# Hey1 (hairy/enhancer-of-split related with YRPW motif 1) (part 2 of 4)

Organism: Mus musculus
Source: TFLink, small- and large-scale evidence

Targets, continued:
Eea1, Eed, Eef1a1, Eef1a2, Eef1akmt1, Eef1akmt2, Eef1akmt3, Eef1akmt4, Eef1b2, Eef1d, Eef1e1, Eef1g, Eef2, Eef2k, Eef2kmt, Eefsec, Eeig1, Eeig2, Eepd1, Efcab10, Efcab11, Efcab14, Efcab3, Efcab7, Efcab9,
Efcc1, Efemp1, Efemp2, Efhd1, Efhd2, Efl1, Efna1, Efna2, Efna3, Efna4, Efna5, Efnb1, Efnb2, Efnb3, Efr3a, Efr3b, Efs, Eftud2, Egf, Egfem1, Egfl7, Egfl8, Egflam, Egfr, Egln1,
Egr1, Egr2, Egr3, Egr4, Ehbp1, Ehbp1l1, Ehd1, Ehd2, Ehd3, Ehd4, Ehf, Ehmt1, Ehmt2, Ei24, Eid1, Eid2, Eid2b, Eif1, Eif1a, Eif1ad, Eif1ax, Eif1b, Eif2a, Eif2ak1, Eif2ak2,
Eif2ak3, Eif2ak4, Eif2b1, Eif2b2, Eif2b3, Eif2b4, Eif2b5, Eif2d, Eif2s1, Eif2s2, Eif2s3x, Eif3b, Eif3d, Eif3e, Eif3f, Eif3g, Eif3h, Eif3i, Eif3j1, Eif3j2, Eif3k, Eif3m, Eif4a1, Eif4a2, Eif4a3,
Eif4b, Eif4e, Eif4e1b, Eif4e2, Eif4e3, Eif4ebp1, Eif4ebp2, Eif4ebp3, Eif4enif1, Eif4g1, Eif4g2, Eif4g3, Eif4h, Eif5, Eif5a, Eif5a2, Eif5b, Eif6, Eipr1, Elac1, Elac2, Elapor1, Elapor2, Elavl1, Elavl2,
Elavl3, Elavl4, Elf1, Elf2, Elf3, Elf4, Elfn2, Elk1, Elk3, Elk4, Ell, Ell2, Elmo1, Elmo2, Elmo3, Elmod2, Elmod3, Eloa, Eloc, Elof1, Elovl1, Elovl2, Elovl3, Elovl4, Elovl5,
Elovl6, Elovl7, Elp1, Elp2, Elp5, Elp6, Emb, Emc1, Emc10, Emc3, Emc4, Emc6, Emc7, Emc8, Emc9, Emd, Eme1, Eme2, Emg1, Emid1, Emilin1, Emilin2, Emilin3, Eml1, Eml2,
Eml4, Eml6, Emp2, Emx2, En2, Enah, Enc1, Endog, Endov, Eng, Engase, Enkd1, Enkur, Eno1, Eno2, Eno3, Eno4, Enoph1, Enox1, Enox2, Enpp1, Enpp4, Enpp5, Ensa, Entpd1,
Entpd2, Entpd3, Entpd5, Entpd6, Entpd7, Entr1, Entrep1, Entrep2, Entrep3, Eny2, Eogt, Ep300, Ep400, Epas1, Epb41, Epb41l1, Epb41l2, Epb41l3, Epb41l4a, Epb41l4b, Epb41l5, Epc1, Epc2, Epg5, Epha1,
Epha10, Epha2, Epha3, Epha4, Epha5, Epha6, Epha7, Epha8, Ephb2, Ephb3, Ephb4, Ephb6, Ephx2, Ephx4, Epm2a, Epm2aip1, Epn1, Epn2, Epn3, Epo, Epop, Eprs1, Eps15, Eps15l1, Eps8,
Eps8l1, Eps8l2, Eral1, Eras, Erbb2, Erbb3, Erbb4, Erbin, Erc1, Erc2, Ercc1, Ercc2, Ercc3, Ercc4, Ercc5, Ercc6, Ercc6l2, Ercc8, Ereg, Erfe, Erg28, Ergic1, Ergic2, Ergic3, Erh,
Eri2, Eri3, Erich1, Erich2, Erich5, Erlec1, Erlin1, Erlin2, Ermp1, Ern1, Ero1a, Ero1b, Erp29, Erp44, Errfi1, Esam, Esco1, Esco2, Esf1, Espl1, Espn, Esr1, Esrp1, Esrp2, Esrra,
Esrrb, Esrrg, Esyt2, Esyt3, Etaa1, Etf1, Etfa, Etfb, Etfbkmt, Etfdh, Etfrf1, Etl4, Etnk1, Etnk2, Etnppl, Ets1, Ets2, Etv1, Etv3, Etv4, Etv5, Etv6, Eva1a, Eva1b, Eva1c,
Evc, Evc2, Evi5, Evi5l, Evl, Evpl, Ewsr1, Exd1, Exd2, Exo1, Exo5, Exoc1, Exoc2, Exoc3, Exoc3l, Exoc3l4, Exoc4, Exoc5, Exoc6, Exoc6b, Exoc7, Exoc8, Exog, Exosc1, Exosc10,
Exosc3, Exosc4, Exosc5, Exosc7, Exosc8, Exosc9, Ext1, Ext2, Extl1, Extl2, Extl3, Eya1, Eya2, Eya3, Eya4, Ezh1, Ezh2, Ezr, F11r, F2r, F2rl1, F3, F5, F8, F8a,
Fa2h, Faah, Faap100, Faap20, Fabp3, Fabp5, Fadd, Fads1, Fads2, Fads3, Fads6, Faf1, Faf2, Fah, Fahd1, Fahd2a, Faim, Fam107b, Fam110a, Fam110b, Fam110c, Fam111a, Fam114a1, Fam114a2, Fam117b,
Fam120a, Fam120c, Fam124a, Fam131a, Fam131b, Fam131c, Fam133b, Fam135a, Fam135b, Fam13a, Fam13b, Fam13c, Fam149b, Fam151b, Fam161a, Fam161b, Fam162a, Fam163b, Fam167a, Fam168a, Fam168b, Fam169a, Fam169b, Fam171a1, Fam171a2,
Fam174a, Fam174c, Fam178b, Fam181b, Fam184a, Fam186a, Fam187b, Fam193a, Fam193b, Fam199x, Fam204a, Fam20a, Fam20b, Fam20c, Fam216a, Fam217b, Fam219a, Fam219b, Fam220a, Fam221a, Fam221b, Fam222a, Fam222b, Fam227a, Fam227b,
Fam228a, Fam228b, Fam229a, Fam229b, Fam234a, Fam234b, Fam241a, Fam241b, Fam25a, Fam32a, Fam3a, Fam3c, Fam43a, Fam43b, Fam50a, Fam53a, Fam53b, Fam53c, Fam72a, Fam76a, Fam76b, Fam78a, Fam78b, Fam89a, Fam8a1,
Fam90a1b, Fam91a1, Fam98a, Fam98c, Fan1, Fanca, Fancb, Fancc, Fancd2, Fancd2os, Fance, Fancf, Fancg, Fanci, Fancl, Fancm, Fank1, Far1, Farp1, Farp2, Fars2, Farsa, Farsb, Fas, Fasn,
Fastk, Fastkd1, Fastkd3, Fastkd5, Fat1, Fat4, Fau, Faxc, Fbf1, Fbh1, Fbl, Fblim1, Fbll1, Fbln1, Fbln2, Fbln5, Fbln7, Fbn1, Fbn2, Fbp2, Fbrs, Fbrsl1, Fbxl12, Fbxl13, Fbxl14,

--

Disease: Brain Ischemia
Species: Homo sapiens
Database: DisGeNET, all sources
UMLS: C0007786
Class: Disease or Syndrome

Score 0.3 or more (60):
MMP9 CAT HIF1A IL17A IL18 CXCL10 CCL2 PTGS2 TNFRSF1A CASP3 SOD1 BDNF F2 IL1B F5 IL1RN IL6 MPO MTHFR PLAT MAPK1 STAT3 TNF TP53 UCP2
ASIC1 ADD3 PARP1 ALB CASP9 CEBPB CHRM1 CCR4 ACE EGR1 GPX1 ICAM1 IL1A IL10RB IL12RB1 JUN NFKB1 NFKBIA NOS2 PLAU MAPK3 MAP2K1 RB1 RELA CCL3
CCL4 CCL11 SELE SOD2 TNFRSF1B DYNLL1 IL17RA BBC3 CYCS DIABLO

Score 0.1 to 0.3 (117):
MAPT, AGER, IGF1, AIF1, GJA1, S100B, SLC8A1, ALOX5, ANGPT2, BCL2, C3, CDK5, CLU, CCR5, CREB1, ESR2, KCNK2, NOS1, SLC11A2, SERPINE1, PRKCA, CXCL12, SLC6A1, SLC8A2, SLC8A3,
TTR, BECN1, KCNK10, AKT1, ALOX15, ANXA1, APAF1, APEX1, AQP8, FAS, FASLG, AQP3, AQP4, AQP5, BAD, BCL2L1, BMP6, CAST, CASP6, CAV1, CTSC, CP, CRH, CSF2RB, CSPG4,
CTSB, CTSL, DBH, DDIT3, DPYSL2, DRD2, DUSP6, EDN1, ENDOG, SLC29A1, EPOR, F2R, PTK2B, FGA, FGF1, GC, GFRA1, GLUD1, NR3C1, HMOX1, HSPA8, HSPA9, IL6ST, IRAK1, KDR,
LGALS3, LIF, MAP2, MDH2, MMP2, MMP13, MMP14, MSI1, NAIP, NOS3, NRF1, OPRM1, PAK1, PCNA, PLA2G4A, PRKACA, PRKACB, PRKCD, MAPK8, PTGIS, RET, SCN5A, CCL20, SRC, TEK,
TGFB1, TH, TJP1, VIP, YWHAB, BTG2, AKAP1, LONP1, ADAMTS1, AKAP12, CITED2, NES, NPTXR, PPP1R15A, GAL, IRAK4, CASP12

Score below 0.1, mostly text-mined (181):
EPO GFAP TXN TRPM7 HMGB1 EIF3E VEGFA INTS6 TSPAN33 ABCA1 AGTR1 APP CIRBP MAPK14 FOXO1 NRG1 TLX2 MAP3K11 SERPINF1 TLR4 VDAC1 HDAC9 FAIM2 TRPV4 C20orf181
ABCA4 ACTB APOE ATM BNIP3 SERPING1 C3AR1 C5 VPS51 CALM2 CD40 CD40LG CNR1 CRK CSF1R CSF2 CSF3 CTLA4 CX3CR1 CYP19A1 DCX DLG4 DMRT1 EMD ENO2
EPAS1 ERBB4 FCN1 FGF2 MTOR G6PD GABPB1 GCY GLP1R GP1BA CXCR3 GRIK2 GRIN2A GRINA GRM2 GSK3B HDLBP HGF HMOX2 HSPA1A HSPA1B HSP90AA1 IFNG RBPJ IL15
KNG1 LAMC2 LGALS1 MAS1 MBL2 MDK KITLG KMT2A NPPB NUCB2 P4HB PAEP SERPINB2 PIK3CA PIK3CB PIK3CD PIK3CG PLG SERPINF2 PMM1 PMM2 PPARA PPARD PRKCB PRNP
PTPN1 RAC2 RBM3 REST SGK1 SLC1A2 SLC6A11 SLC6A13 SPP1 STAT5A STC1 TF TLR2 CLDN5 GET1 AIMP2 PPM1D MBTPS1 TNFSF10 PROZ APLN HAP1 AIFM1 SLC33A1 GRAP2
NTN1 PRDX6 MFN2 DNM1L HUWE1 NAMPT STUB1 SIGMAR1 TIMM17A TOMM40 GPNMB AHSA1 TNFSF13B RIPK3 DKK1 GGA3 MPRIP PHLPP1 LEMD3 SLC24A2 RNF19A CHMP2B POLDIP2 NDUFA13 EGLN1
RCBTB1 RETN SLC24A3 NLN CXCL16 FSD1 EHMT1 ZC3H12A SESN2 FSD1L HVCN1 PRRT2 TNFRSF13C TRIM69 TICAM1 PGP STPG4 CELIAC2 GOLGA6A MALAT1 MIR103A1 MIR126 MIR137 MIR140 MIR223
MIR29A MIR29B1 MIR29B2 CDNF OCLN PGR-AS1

▶ [What the task requires] Give back, word for word, only the lines above from the line holding "Score 0.1 to" to the line holding "EPO GFAP TXN", both included.

▶ [Exercise solution]
Score 0.1 to 0.3 (117):
MAPT, AGER, IGF1, AIF1, GJA1, S100B, SLC8A1, ALOX5, ANGPT2, BCL2, C3, CDK5, CLU, CCR5, CREB1, ESR2, KCNK2, NOS1, SLC11A2, SERPINE1, PRKCA, CXCL12, SLC6A1, SLC8A2, SLC8A3,
TTR, BECN1, KCNK10, AKT1, ALOX15, ANXA1, APAF1, APEX1, AQP8, FAS, FASLG, AQP3, AQP4, AQP5, BAD, BCL2L1, BMP6, CAST, CASP6, CAV1, CTSC, CP, CRH, CSF2RB, CSPG4,
CTSB, CTSL, DBH, DDIT3, DPYSL2, DRD2, DUSP6, EDN1, ENDOG, SLC29A1, EPOR, F2R, PTK2B, FGA, FGF1, GC, GFRA1, GLUD1, NR3C1, HMOX1, HSPA8, HSPA9, IL6ST, IRAK1, KDR,
LGALS3, LIF, MAP2, MDH2, MMP2, MMP13, MMP14, MSI1, NAIP, NOS3, NRF1, OPRM1, PAK1, PCNA, PLA2G4A, PRKACA, PRKACB, PRKCD, MAPK8, PTGIS, RET, SCN5A, CCL20, SRC, TEK,
TGFB1, TH, TJP1, VIP, YWHAB, BTG2, AKAP1, LONP1, ADAMTS1, AKAP12, CITED2, NES, NPTXR, PPP1R15A, GAL, IRAK4, CASP12

Score below 0.1, mostly text-mined (181):
EPO GFAP TXN TRPM7 HMGB1 EIF3E VEGFA INTS6 TSPAN33 ABCA1 AGTR1 APP CIRBP MAPK14 FOXO1 NRG1 TLX2 MAP3K11 SERPINF1 TLR4 VDAC1 HDAC9 FAIM2 TRPV4 C20orf181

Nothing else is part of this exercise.